* _PROBLEM_
Return the data below exactly, but only from the line containing "Gene set: ADNP human tf ARCHS4 coexpression" through the line containing "Relations of Homo", with both of those lines included.

(Records drawn from a dataset)
──────────

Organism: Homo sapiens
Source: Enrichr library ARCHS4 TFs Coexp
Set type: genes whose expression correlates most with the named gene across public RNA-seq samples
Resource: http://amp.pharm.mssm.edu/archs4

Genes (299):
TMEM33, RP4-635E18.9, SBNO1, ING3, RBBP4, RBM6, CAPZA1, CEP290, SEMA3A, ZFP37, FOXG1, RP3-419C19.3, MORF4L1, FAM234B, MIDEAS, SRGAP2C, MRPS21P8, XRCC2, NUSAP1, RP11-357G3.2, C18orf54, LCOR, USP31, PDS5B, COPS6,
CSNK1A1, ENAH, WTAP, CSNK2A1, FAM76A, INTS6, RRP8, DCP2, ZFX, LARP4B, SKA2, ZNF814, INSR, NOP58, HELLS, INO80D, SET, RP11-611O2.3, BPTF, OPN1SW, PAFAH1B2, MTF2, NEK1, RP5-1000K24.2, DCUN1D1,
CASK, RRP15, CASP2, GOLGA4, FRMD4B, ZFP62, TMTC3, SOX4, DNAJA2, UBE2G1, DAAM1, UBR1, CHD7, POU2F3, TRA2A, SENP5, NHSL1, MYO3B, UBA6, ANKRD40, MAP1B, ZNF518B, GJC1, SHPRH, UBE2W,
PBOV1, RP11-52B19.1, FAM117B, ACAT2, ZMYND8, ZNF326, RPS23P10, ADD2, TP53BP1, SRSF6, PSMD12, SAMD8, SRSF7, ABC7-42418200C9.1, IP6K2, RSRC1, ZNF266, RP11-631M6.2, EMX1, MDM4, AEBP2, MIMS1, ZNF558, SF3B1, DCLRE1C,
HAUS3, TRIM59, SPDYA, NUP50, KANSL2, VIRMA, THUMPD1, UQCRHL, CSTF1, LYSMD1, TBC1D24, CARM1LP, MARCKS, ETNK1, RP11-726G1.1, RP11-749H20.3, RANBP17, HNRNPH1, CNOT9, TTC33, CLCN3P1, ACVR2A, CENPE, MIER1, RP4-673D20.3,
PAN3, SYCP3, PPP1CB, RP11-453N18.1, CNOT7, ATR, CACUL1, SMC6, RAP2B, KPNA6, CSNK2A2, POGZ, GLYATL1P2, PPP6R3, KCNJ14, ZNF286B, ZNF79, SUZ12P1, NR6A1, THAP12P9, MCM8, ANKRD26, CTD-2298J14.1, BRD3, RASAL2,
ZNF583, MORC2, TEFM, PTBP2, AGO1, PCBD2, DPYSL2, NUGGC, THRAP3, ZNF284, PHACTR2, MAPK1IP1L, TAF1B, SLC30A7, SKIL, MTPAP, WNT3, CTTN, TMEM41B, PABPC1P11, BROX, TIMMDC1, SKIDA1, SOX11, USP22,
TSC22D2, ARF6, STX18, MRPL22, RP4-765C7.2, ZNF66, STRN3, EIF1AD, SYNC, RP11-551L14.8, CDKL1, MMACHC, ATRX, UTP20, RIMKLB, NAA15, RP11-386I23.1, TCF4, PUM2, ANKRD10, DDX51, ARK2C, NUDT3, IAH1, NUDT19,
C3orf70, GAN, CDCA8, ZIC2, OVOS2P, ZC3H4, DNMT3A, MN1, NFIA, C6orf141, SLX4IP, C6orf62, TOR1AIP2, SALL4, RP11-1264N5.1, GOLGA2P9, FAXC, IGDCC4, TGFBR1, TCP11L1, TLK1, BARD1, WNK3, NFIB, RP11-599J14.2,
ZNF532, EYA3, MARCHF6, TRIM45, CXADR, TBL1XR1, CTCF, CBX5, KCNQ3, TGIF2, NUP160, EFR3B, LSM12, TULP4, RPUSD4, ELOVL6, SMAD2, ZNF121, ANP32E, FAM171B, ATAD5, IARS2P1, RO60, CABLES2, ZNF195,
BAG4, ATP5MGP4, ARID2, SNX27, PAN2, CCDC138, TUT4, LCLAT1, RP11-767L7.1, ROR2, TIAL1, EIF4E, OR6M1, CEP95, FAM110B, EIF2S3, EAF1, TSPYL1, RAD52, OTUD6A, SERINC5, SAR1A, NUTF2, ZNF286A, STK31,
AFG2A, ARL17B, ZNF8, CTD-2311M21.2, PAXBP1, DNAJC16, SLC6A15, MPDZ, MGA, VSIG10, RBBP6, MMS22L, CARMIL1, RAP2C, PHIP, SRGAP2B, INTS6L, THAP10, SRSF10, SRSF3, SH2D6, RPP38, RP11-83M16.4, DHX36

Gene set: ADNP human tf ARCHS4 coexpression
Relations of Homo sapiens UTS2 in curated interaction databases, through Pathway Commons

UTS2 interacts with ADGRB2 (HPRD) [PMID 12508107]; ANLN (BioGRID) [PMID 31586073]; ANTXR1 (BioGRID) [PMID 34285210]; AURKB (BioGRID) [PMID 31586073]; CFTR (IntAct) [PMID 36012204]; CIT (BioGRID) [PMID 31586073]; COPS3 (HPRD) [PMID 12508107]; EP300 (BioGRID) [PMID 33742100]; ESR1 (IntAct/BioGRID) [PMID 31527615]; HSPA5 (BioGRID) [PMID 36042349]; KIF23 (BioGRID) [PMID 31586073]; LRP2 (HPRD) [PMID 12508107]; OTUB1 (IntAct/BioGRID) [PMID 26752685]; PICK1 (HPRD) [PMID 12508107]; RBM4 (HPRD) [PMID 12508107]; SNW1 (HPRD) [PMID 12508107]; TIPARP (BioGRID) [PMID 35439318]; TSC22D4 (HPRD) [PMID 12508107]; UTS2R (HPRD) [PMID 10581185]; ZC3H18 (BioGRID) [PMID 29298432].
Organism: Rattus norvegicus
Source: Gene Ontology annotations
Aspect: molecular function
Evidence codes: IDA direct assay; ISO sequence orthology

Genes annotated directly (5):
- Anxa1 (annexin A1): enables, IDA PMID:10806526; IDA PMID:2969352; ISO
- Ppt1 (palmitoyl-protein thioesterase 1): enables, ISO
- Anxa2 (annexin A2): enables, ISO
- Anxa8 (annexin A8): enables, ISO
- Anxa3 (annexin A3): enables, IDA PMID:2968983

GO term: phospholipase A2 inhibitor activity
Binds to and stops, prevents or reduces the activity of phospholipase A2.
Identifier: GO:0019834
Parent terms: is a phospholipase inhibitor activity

──────────

* _REPLY_
Gene set: ADNP human tf ARCHS4 coexpression
Relations of Homo sapiens UTS2 in curated interaction databases, through Pathway Commons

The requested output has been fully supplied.